(Stored data)
========

MapMan bin: Protein biosynthesis > organelle machinery > mitochondrial ribosome biogenesis > large ribosomal subunit proteome > component bL12m
Species: Solanum lycopersicum
Database: MapMan bin assignment (MapMan store resource 539)
Identifier: 17.6.1.2.10
Parent terms: is a Protein biosynthesis > organelle machinery > mitochondrial ribosome biogenesis > large ribosomal subunit proteome

Genes assigned to this bin (4):
- LOC101263560 (uncharacterized LOC101263560)
- LOC101248704 (uncharacterized LOC101248704)
- LOC101249313 (uncharacterized LOC101249313)
- LOC101255363 (uncharacterized LOC101255363)
# Chromatin organisation > post-translational histone modification > histone acetylation > NuA4 histone acetyltransferase complex > module shared with NuA4/SWR1 complexes

Organism: Glycine max
Source: MapMan bin assignment (PLAZA 5.0)

Chromatin organisation > post-translational histone modification > histone acetylation > NuA4 histone acetyltransferase complex > module shared with NuA4/SWR1 complexes > component ARP4 (4):
LOC100778866 LOC100819549 LOC100795390 LOC100785066

Chromatin organisation > post-translational histone modification > histone acetylation > NuA4 histone acetyltransferase complex > module shared with NuA4/SWR1 complexes > component YAF9 (4):
- LOC100799891 (transcription initiation factor TFIID subunit 14b)
- LOC100819921 (transcription initiation factor TFIID subunit 14b)
- Glyma.09G222100
- LOC100790602 (transcription initiation factor TFIID subunit 14b)

Chromatin organisation > post-translational histone modification > histone acetylation > NuA4 histone acetyltransferase complex > module shared with NuA4/SWR1 complexes > recruitment factor component SWC4 (2):
- LOC100808220 (SWR1-complex protein 4)
- LOC100818926 (SWR1-complex protein 4)

Identifier: 12.3.1.1.5
Parent terms: is a Chromatin organisation > post-translational histone modification > histone acetylation > NuA4 histone acetyltransferase complex
Child terms with annotated genes: Chromatin organisation > post-translational histone modification > histone acetylation > NuA4 histone acetyltransferase complex > module shared with NuA4/SWR1 complexes > component ARP4 (4); Chromatin organisation > post-translational histone modification > histone acetylation > NuA4 histone acetyltransferase complex > module shared with NuA4/SWR1 complexes > component YAF9 (4); Chromatin organisation > post-translational histone modification > histone acetylation > NuA4 histone acetyltransferase complex > module shared with NuA4/SWR1 complexes > recruitment factor component SWC4 (2)
Pathway: Aminoacyl-tRNA biosynthesis - Paenibacillus polymyxa CR1
KEGG pathway ppol00970
Organism: Paenibacillus polymyxa CR1 (Prokaryotes > Bacteria > Bacilli > Paenibacillus)
Class: Genetic Information Processing > Translation

Reactions:
* L-Tyrosine => L-Tyrosyl-tRNA(Tyr). ATP + L-Tyrosine + tRNA(Tyr) <=> AMP + Diphosphate + L-Tyrosyl-tRNA(Tyr) (R02918, EC 6.1.1.1). Catalysed by tyrosyl-tRNA synthetase: X809_31980.
* L-Alanine => L-Alanyl-tRNA. ATP + L-Alanine + tRNA(Ala) <=> AMP + Diphosphate + L-Alanyl-tRNA (R03038, EC 6.1.1.7). Catalysed by alanyl-tRNA synthetase: alaS (X809_35110), X809_37900.
* L-Arginine => L-Arginyl-tRNA(Arg). ATP + L-Arginine + tRNA(Arg) <=> AMP + Diphosphate + L-Arginyl-tRNA(Arg) (R03646, EC 6.1.1.19). Catalysed by arginyl-tRNA synthetase: X809_10665.
* L-Asparagine => L-Asparaginyl-tRNA(Asn). ATP + L-Asparagine + tRNA(Asn) <=> AMP + Diphosphate + L-Asparaginyl-tRNA(Asn) (R03648, EC 6.1.1.22). Catalysed by asparaginyl-tRNA synthetase: X809_30795.
* L-Asparaginyl-tRNA(Asn) => L-Aspartyl-tRNA(Asn). L-Asparaginyl-tRNA(Asn) + L-Glutamate + Orthophosphate + ADP <=> L-Aspartyl-tRNA(Asn) + L-Glutamine + ATP + H2O (R04212, EC 6.3.5.6). Catalysed by aspartyl-tRNA(Asn)/glutamyl-tRNA(Gln) amidotransferase subunit A: gatA (X809_37130); aspartyl-tRNA(Asn)/glutamyl-tRNA(Gln) amidotransferase subunit B: X809_37125; aspartyl-tRNA(Asn)/glutamyl-tRNA(Gln) amidotransferase subunit C: X809_37135.
* L-Cysteine => L-Cysteinyl-tRNA(Cys). ATP + L-Cysteine + tRNA(Cys) <=> AMP + Diphosphate + L-Cysteinyl-tRNA(Cys) (R03650, EC 6.1.1.16). Catalysed by cysteinyl-tRNA synthetase: X809_39020.
* L-Glutamate => L-Glutamyl-tRNA(Gln). ATP + L-Glutamate + tRNA(Gln) <=> AMP + Diphosphate + L-Glutamyl-tRNA(Gln) (R03651, EC 6.1.1.24). Catalysed by nondiscriminating glutamyl-tRNA synthetase: X809_39030.
* L-Glutamine => Glutaminyl-tRNA. ATP + L-Glutamine + tRNA(Gln) <=> AMP + Diphosphate + Glutaminyl-tRNA (R03652, EC 6.1.1.18). Catalysed by glutaminyl-tRNA synthetase: X809_39985.
* Glutaminyl-tRNA => L-Glutamyl-tRNA(Gln). Glutaminyl-tRNA + L-Glutamate + Orthophosphate + ADP <=> L-Glutamyl-tRNA(Gln) + L-Glutamine + ATP + H2O (R03905, EC 6.3.5.7). Catalysed by aspartyl-tRNA(Asn)/glutamyl-tRNA(Gln) amidotransferase subunit A: gatA; aspartyl-tRNA(Asn)/glutamyl-tRNA(Gln) amidotransferase subunit B: X809_37125; aspartyl-tRNA(Asn)/glutamyl-tRNA(Gln) amidotransferase subunit C: X809_37135.
* Glycine => Glycyl-tRNA(Gly). ATP + Glycine + tRNA(Gly) <=> AMP + Diphosphate + Glycyl-tRNA(Gly) (R03654, EC 6.1.1.14). Catalysed by glycyl-tRNA synthetase alpha chain: X809_32875; glycyl-tRNA synthetase beta chain: X809_32870.
* L-Histidine => L-Histidyl-tRNA(His). ATP + L-Histidine + tRNA(His) <=> AMP + Diphosphate + L-Histidyl-tRNA(His) (R03655, EC 6.1.1.21). Catalysed by histidyl-tRNA synthetase: X809_35195.
* L-Isoleucine => L-Isoleucyl-tRNA(Ile). ATP + L-Isoleucine + tRNA(Ile) <=> AMP + Diphosphate + L-Isoleucyl-tRNA(Ile) (R03656, EC 6.1.1.5). Catalysed by isoleucyl-tRNA synthetase: X809_32605.
* L-Leucine => L-Leucyl-tRNA. ATP + L-Leucine + tRNA(Leu) <=> AMP + Diphosphate + L-Leucyl-tRNA (R03657, EC 6.1.1.4). Catalysed by leucyl-tRNA synthetase: X809_33150.
* L-Lysine => L-Lysyl-tRNA. ATP + L-Lysine + tRNA(Lys) <=> AMP + Diphosphate + L-Lysyl-tRNA (R03658, EC 6.1.1.6). Catalysed by lysyl-tRNA synthetase, class II: X809_00380.
* L-Methionine => L-Methionyl-tRNA. ATP + L-Methionine + tRNA(Met) <=> AMP + Diphosphate + L-Methionyl-tRNA (R03659, EC 6.1.1.10). Catalysed by methionyl-tRNA synthetase: X809_16420.
* L-Methionyl-tRNA + 10-Formyltetrahydrofolate <=> Tetrahydrofolate + N-Formylmethionyl-tRNA (R03940, EC 2.1.2.9). Catalysed by methionyl-tRNA formyltransferase: X809_24445, X809_31820.
* L-Phenylalanine => L-Phenylalanyl-tRNA(Phe). ATP + L-Phenylalanine + tRNA(Phe) <=> AMP + Diphosphate + L-Phenylalanyl-tRNA(Phe) (R03660, EC 6.1.1.20). Catalysed by phenylalanyl-tRNA synthetase alpha chain: pheS (X809_07795); phenylalanyl-tRNA synthetase beta chain: X809_07800.
* L-Proline => L-Prolyl-tRNA(Pro). ATP + L-Proline + tRNA(Pro) <=> AMP + Diphosphate + L-Prolyl-tRNA(Pro) (R03661, EC 6.1.1.15). Catalysed by prolyl-tRNA synthetase: X809_10400, X809_11950.
* L-Serine => L-Seryl-tRNA(Ser). ATP + L-Serine + tRNA(Ser) <=> AMP + Diphosphate + L-Seryl-tRNA(Ser) (R03662, EC 6.1.1.11). Catalysed by seryl-tRNA synthetase: X809_41110.
* L-Threonine => L-Threonyl-tRNA(Thr). ATP + L-Threonine + tRNA(Thr) <=> AMP + Diphosphate + L-Threonyl-tRNA(Thr) (R03663, EC 6.1.1.3). Catalysed by threonyl-tRNA synthetase: X809_02490.
* L-Tryptophan => L-Tryptophanyl-tRNA(Trp). ATP + L-Tryptophan + tRNA(Trp) <=> AMP + Diphosphate + L-Tryptophanyl-tRNA(Trp) (R03664, EC 6.1.1.2). Catalysed by tryptophanyl-tRNA synthetase: X809_36755.
* L-Valine => L-Valyl-tRNA(Val). ATP + L-Valine + tRNA(Val) <=> AMP + Diphosphate + L-Valyl-tRNA(Val) (R03665, EC 6.1.1.9). Catalysed by valyl-tRNA synthetase: valS (X809_35500).
* L-Aspartate => L-Aspartyl-tRNA(Asp). tRNA(Asp) + L-Aspartate + ATP <=> L-Aspartyl-tRNA(Asp) + Diphosphate + AMP (R05577, EC 6.1.1.12). Catalysed by aspartyl-tRNA synthetase: X809_32305, X809_35190.
* L-Glutamate => L-Glutamyl-tRNA(Glu). tRNA(Glu) + L-Glutamate + ATP <=> L-Glutamyl-tRNA(Glu) + Diphosphate + AMP (R05578, EC 6.1.1.17, 6.1.1.24). Catalysed by glutamyl-tRNA synthetase: X809_10900; nondiscriminating glutamyl-tRNA synthetase: X809_39030.
* L-Serine => L-Seryl-tRNA(Sec). ATP + L-Serine + tRNA(Sec) <=> AMP + Diphosphate + L-Seryl-tRNA(Sec) (R08218, EC 6.1.1.11). Catalysed by seryl-tRNA synthetase: X809_41110.

Other genes on the map:
* X809_00420: tRNA-Ala [K14218]
* X809_27785: tRNA-Ala [K14218]
* X809_38405: tRNA-Ala [K14218]
* X809_00625: tRNA-Arg [K14219]
* X809_01620: tRNA-Arg [K14219]
* X809_27595: tRNA-Arg [K14219]
* X809_35315: tRNA-Arg [K14219]
* X809_35590: tRNA-Arg [K14219]
* X809_35840: tRNA-Arg [K14219]
* X809_38355: tRNA-Arg [K14219]
* X809_27715: tRNA-Asn [K14220]
* X809_35355: tRNA-Asn [K14220]
* X809_35360: tRNA-Asn [K14220]
* X809_37075: tRNA-Asn [K14220]
* X809_38395: tRNA-Asn [K14220]
* X809_00450: tRNA-Asp [K14221]
* X809_35330: tRNA-Asp [K14221]
* X809_37055: tRNA-Asp [K14221]
* X809_01615: tRNA-Cys [K14222]
* X809_37020: tRNA-Cys [K14222]
* X809_01595: tRNA-Gln [K14223]
* X809_37040: tRNA-Gln [K14223]
* X809_38375: tRNA-Gln [K14223]
* X809_27725: tRNA-Glu [K14224]
* X809_35345: tRNA-Glu [K14224]
* X809_38385: tRNA-Glu [K14224]
* X809_01610: tRNA-Gly [K14225]
* X809_01630: tRNA-Gly [K14225]
* X809_27590: tRNA-Gly [K14225]
* X809_27610: tRNA-Gly [K14225]
* X809_27765: tRNA-Gly [K14225]
* X809_35320: tRNA-Gly [K14225]
* X809_37025: tRNA-Gly [K14225]
* X809_38345: tRNA-Gly [K14225]
* X809_38360: tRNA-Gly [K14225]
* X809_01590: tRNA-His [K14226]
* X809_37045: tRNA-His [K14226]
* X809_00415: tRNA-Ile [K14227]
* X809_01570: tRNA-Ile [K14227]
* X809_38410: tRNA-Ile [K14227]
* X809_01605: tRNA-Leu [K14228]
* X809_27585: tRNA-Leu [K14228]
* X809_27600: tRNA-Leu [K14228]
* X809_27735: tRNA-Leu [K14228]
* X809_27740: tRNA-Leu [K14228]
* X809_27805: tRNA-Leu [K14228]
* X809_27825: tRNA-Leu [K14228]
* X809_32395: tRNA-Leu [K14228]
* X809_35310: tRNA-Leu [K14228]
* X809_37015: tRNA-Leu [K14228]
* X809_37030: tRNA-Leu [K14228]
* X809_38365: tRNA-Leu [K14228]
* X809_00465: tRNA-Lys [K14229]
* X809_01600: tRNA-Lys [K14229]
* X809_27580: tRNA-Lys [K14229]
* X809_27730: tRNA-Lys [K14229]
* X809_27790: tRNA-Lys [K14229]
* X809_35325: tRNA-Lys [K14229]
* X809_37035: tRNA-Lys [K14229]
* X809_38370: tRNA-Lys [K14229]
* X809_00435: tRNA-Met [K14230]
* X809_32545: tRNA-Met [K14230]
* X809_35335: tRNA-Met [K14230]
* X809_00455: tRNA-Phe [K14231]
* X809_01575: tRNA-Phe [K14231]
* X809_01625: tRNA-Pro [K14232]
* X809_27605: tRNA-Pro [K14232]
* X809_35305: tRNA-Pro [K14232]
* X809_38350: tRNA-Pro [K14232]
* X809_00430: tRNA-Ser [K14233]
* X809_27720: tRNA-Ser [K14233]
* X809_35350: tRNA-Ser [K14233]
* X809_37070: tRNA-Ser [K14233]
* X809_42100: tRNA-Ser [K14233]
* X809_00445: tRNA-Thr [K14234]
* X809_01580: tRNA-Thr [K14234]
* X809_02185: tRNA-Thr [K14234]
* X809_37060: tRNA-Thr [K14234]
* X809_38390: tRNA-Thr [K14234]
* X809_00460: tRNA-Tyr [K14236]
* X809_01585: tRNA-Tyr [K14236]
* X809_37050: tRNA-Tyr [K14236]
* X809_00440: tRNA-Val [K14237]
* X809_32105: tRNA-Val [K14237]
* X809_35340: tRNA-Val [K14237]
* X809_37065: tRNA-Val [K14237]
* X809_38380: tRNA-Val [K14237]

========

Work item:
Could you return exactly the lines above from the line with "LOC100778866 LOC100819549 LOC100795390" to the line with "alaS (X809_35110), X809_37900.", both included, and nothing else?

Output of the task:
LOC100778866 LOC100819549 LOC100795390 LOC100785066

Chromatin organisation > post-translational histone modification > histone acetylation > NuA4 histone acetyltransferase complex > module shared with NuA4/SWR1 complexes > component YAF9 (4):
- LOC100799891 (transcription initiation factor TFIID subunit 14b)
- LOC100819921 (transcription initiation factor TFIID subunit 14b)
- Glyma.09G222100
- LOC100790602 (transcription initiation factor TFIID subunit 14b)

Chromatin organisation > post-translational histone modification > histone acetylation > NuA4 histone acetyltransferase complex > module shared with NuA4/SWR1 complexes > recruitment factor component SWC4 (2):
- LOC100808220 (SWR1-complex protein 4)
- LOC100818926 (SWR1-complex protein 4)

Identifier: 12.3.1.1.5
Parent terms: is a Chromatin organisation > post-translational histone modification > histone acetylation > NuA4 histone acetyltransferase complex
Child terms with annotated genes: Chromatin organisation > post-translational histone modification > histone acetylation > NuA4 histone acetyltransferase complex > module shared with NuA4/SWR1 complexes > component ARP4 (4); Chromatin organisation > post-translational histone modification > histone acetylation > NuA4 histone acetyltransferase complex > module shared with NuA4/SWR1 complexes > component YAF9 (4); Chromatin organisation > post-translational histone modification > histone acetylation > NuA4 histone acetyltransferase complex > module shared with NuA4/SWR1 complexes > recruitment factor component SWC4 (2)
Pathway: Aminoacyl-tRNA biosynthesis - Paenibacillus polymyxa CR1
KEGG pathway ppol00970
Organism: Paenibacillus polymyxa CR1 (Prokaryotes > Bacteria > Bacilli > Paenibacillus)
Class: Genetic Information Processing > Translation

Reactions:
* L-Tyrosine => L-Tyrosyl-tRNA(Tyr). ATP + L-Tyrosine + tRNA(Tyr) <=> AMP + Diphosphate + L-Tyrosyl-tRNA(Tyr) (R02918, EC 6.1.1.1). Catalysed by tyrosyl-tRNA synthetase: X809_31980.
* L-Alanine => L-Alanyl-tRNA. ATP + L-Alanine + tRNA(Ala) <=> AMP + Diphosphate + L-Alanyl-tRNA (R03038, EC 6.1.1.7). Catalysed by alanyl-tRNA synthetase: alaS (X809_35110), X809_37900.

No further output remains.